Problem statement: Your reply should repeat, exactly, the line containing "6 reactions and 1 gene." and the rest of the material after it.
Content starts
2-Acyl-sn-glycero-3-phosphoglycerol (N-C16:1) metabolism (SMP0684801)

Organism: Bacteroides finegoldii
Category: Metabolite Pathway / Metabolic
Propagated by homology from SMP0653539

Summary
The metabolism of 1-Acyl-sn-glycero-3-phosphoethanolamine compounds represents a tightly coordinated sequence of biosynthetic and degradative processes that connect lipid metabolism with central carbon pathways such as glycolysis. The pathway typically begins with the formation of glycerol 3-phosphate, generated through the NADPH-dependent reduction of dihydroxyacetone phosphate (DHAP) by glycerol-3-phosphate dehydrogenase, linking the lipid pathway to glycolytic intermediates. This glycerol 3-phosphate then serves as a foundational scaffold for phospholipid biosynthesis. In the first acylation step, glycerol-3-phosphate acyltransferase transfers an acyl group from a corresponding acyl-CoA (such as lauroyl-, myristoyl-, or palmitoyl-CoA) to the sn-1 position, producing a lysophosphatidic acid (LysoPA) species. A second acyl chain, typically unsaturated, is added at the sn-2 position by 1-acylglycerol-3-phosphate O-acyltransferase, forming a fully acylated phosphatidic acid (PA). This PA is then activated by CDP-diglyceride synthetase using cytidine triphosphate (CTP) to yield CDP-diacylglycerol (CDP-DG), a key intermediate in the biosynthesis of phospholipids. Through the action of phosphatidylserine synthase, L-serine is incorporated to form phosphatidylserine (PS), which is subsequently decarboxylated by phosphatidylserine decarboxylase to produce phosphatidylethanolamine (PE). This PE can then undergo N-acylation of its ethanolamine headgroup, catalyzed by phospholipase A1, which transfers an additional acyl group (often saturated) from an acyl-CoA to form 1-Acyl-sn-glycero-3-phosphoethanolamine (N-acyl-PE). At this point, the N-acyl-PE molecule may function as a membrane-associated signaling or structural lipid. However, it can also be routed back into central metabolism. Glycerophosphoryl diester phosphodiesterase hydrolyzes the compound to yield 1-acyl-sn-glycerol 3-phosphate, ethanolamine, and a proton. The liberated ethanolamine is further catabolized by ethanolamine ammonia-lyase, which converts it into acetaldehyde and ammonia. Acetaldehyde is then oxidized by acetaldehyde dehydrogenase in the presence of NAD⁺ and Coenzyme A to form acetyl-CoA, a core metabolic intermediate that feeds directly into the TCA cycle or glycolysis via the acetyl-CoA.
Lactobacillus parabrevis ATCC 53295 (Tjmoutinho/Lactobacillus), a genome-scale metabolic model of Levilactobacillus parabrevis ATCC 53295: subsystems with one or two reactions
The model file names no subsystems; reactions are grouped by the subsystem or pathway that their identifiers have in BiGG, VMH, KEGG or MetaCyc.

- H2O + Isochorismate => Pyruvate + 2,3-Dihydroxy-2,3-dihydrobenzoate in the cytosol. Isochorismate pyruvate-hydrolase (EC 3.3.2.1), encoded by 1267003_._4_._peg_._2116 or 1267003_._4_._peg_._2154.
Subsystem: Biosynthesis of siderophore group nonribosomal peptides

- S-Ribosylhomocysteine => Homocysteine + 4-5-dihydroxy-2-3-pentanedione in the cytosol. S-ribosylhomocysteine lyase (EC 4.4.1.21), encoded by 1267003_._4_._peg_._2430.
Subsystem: S-adenosyl-L-methionine cycle I

- D-arabino-6-Phospho-hex-3-ulose <=> D-fructose-6-phosphate in the cytosol. D-arabino-hex-3-ulose-6-phosphate isomerase (EC 5.3.1.27), encoded by 1267003_._4_._peg_._791.
- ATP + D-fructose-6-phosphate <=> ADP + H+ + D-fructose-1,6-bisphosphate in the cytosol. ATP:D-fructose-6-phosphate 1-phosphotransferase (EC 2.7.1.11), encoded by 1267003_._4_._peg_._1146 or 1267003_._4_._peg_._467.
Subsystem: Methane metabolism

- D-Arabinose5-phosphate <=> D-Ribulose5-phosphate in the cytosol. D-arabinose-5-phosphate aldose-ketose-isomerase (EC 5.3.1.13), encoded by 1267003_._4_._peg_._711.
Subsystem: superpathway of (Kdo)2-lipid A biosynthesis

- H2O + PPi => 2 Phosphate + H+ in the cytosol. diphosphate phosphohydrolase (EC 3.6.1.1), encoded by 1267003_._4_._peg_._2104.
Subsystem: (aminomethyl)phosphonate degradation

- H2O + N-Acetyl-beta-alanine <=> Acetate + beta-Alanine in the cytosol. N-Acetyl-beta-alanine amidohydrolase (EC 3.5.1.21), encoded by 1267003_._4_._peg_._1374.
- NADH + 2 H+ + beta-Alanine <=> H2O + NAD + 3-Aminopropanal in the cytosol. 3-aminopropanal:NAD+ oxidoreductase (EC 1.2.1.-, 1.2.1.19, 1.2.1.3), encoded by 1267003_._4_._peg_._1166.
Subsystem: beta-Alanine metabolism

- CTP + Ciliatine <=> PPi + H+ + CMPciliatine in the cytosol. CTP:ethanolamine-phosphate cytidylyltransferase (EC 2.7.7.14), encoded by 1267003_._4_._peg_._1512.
Subsystem: Phosphonate and phosphinate metabolism

- NAD + 2-Deoxy-D-gluconate <=> NADH + H+ + 3-Dehydro-2-deoxy-D-gluconate in the cytosol. 2-deoxy-D-gluconate 3-dehydrogenase (EC 1.1.1.125), encoded by 1267003_._4_._peg_._1324.
Subsystem: 2-deoxy-D-glucose 6-phosphate degradation

- H2O + Inositol 1-phosphate => Phosphate + L-Inositol in the cytosol. 1D-myo-Inositol 1-phosphate phosphohydrolase (EC 3.1.3.25), encoded by 1267003_._4_._peg_._2291.
- H2O + Inositol 4-phosphate => Phosphate + L-Inositol in the cytosol. 1D-myo-Inositol 4-phosphate phosphohydrolase (EC 3.1.3.25), encoded by 1267003_._4_._peg_._2291.
Subsystem: Inositol phosphate metabolism

- H2O + NAD + beta-Alanopine <=> NADH + Pyruvate + H+ + beta-Alanine in the cytosol. N-(D-1-carboxyethyl)-beta-alanine:NAD+ oxidoreductase (beta-alanine-forming) (EC 1.5.1.26), encoded by 1267003_._4_._peg_._2084.
Subsystem: pyruvate fermentation to opines

- NAD + CoA + Acetaldehyde <=> NADH + Acetyl-CoA + H+ in the cytosol. acetaldehyde:NAD+ oxidoreductase (CoA-acetylating) (EC 1.2.1.10), encoded by 1267003_._4_._peg_._894.
- NAD + 4 H+ + (3S)-3-Hydroxyadipyl-CoA <=> NADH + 3-Oxoadipyl-CoA in the cytosol. (S)-3-hydroxyacyl-CoA:NAD+ oxidoreductase (EC 1.1.1.157, 1.1.1.35), encoded by 1267003_._4_._peg_._1688 or 1267003_._4_._peg_._1688.
Subsystem: Phenylalanine metabolism

- H2O + 2 H+ + Citrulline <=> CO2 + NH3 + Ornithine in the cytosol. L-Citrulline N5-carbamoyldihydrolase (EC 3.5.1.20), encoded by 1267003_._4_._peg_._335 or 1267003_._4_._peg_._535 or 1267003_._4_._peg_._769.
Subsystem: L-proline biosynthesis II (from arginine)

- UDP-N-acetyl-D-mannosamine + Undecaprenyl diphospho N-acetyl-glucosamine <=> UDP + N-Acetyl-beta-D-mannosaminyl-1,4-N-acetyl-D- glucosaminyldiphosphoundecaprenol in the cytosol. UDP-N-acetyl-D-mannosamine:N-acetyl-beta-D-glucosaminyldiphosphoundecaprenol beta-1,4-N-acetylmannosaminyltransferase (EC 2.4.1.187), encoded by 1267003_._4_._peg_._1377 or 1267003_._4_._peg_._2002.
Subsystem: poly(ribitol phosphate) wall teichoic acid biosynthesis I (B. subtilis)
Lactobacillus paracasei NRIC 1981 (Tjmoutinho/Lactobacillus): Fatty acid elongation
Organism: Lacticaseibacillus paracasei NRIC 1981
6 reactions and 1 gene.
The model file names no subsystems; reactions are grouped by the subsystem or pathway that their identifiers have in BiGG, VMH, KEGG or MetaCyc.

1. Hexanoyl-CoA:acetyl-CoA C-acyltransferase, EC 2.3.1.16
   Acetyl-CoA + Hexanoyl-CoA <-> CoA + 3-Oxooctanoyl-CoA  (cytosol)
   Genes: 1435040_._3_._peg_._745

2. Octanoyl-CoA:acetyl-CoA C-acyltransferase, EC 2.3.1.16
   Acetyl-CoA + Octanoyl-CoA <-> CoA + 3-Oxodecanoyl-CoA  (cytosol)
   Genes: 1435040_._3_._peg_._745

3. myristoyl-CoA:acetylCoA C-myristoyltransferase, EC 2.3.1.155, 2.3.1.16
   Acetyl-CoA + Myristoyl-CoA <-> CoA + 3-Oxopalmitoyl-CoA  (cytosol)
   Genes: 1435040_._3_._peg_._745

4. Decanoyl-CoA:acetyl-CoA C-acyltransferase, EC 2.3.1.16
   Acetyl-CoA + Decanoyl-CoA <-> CoA + 3-Oxododecanoyl-CoA  (cytosol)
   Genes: 1435040_._3_._peg_._745

5. butanoyl-CoA:acetyl-CoA C-butanoyltransferase, EC 2.3.1.16, 2.3.1.9
   Acetyl-CoA + Butyryl-CoA <-> CoA + 3-Oxohexanoyl-CoA  (cytosol)
   Genes: 1435040_._3_._peg_._745 or 1435040_._3_._peg_._745

6. Lauroyl-CoA:acetyl-CoA C-acyltransferase, EC 2.3.1.16
   Acetyl-CoA + Lauroyl-CoA <-> CoA + 3-Oxotetradecanoyl-CoA  (cytosol)
   Genes: 1435040_._3_._peg_._745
Content ends
Response to this exercise:
6 reactions and 1 gene.
The model file names no subsystems; reactions are grouped by the subsystem or pathway that their identifiers have in BiGG, VMH, KEGG or MetaCyc.

1. Hexanoyl-CoA:acetyl-CoA C-acyltransferase, EC 2.3.1.16
   Acetyl-CoA + Hexanoyl-CoA <-> CoA + 3-Oxooctanoyl-CoA  (cytosol)
   Genes: 1435040_._3_._peg_._745

2. Octanoyl-CoA:acetyl-CoA C-acyltransferase, EC 2.3.1.16
   Acetyl-CoA + Octanoyl-CoA <-> CoA + 3-Oxodecanoyl-CoA  (cytosol)
   Genes: 1435040_._3_._peg_._745

3. myristoyl-CoA:acetylCoA C-myristoyltransferase, EC 2.3.1.155, 2.3.1.16
   Acetyl-CoA + Myristoyl-CoA <-> CoA + 3-Oxopalmitoyl-CoA  (cytosol)
   Genes: 1435040_._3_._peg_._745

4. Decanoyl-CoA:acetyl-CoA C-acyltransferase, EC 2.3.1.16
   Acetyl-CoA + Decanoyl-CoA <-> CoA + 3-Oxododecanoyl-CoA  (cytosol)
   Genes: 1435040_._3_._peg_._745

5. butanoyl-CoA:acetyl-CoA C-butanoyltransferase, EC 2.3.1.16, 2.3.1.9
   Acetyl-CoA + Butyryl-CoA <-> CoA + 3-Oxohexanoyl-CoA  (cytosol)
   Genes: 1435040_._3_._peg_._745 or 1435040_._3_._peg_._745

6. Lauroyl-CoA:acetyl-CoA C-acyltransferase, EC 2.3.1.16
   Acetyl-CoA + Lauroyl-CoA <-> CoA + 3-Oxotetradecanoyl-CoA  (cytosol)
   Genes: 1435040_._3_._peg_._745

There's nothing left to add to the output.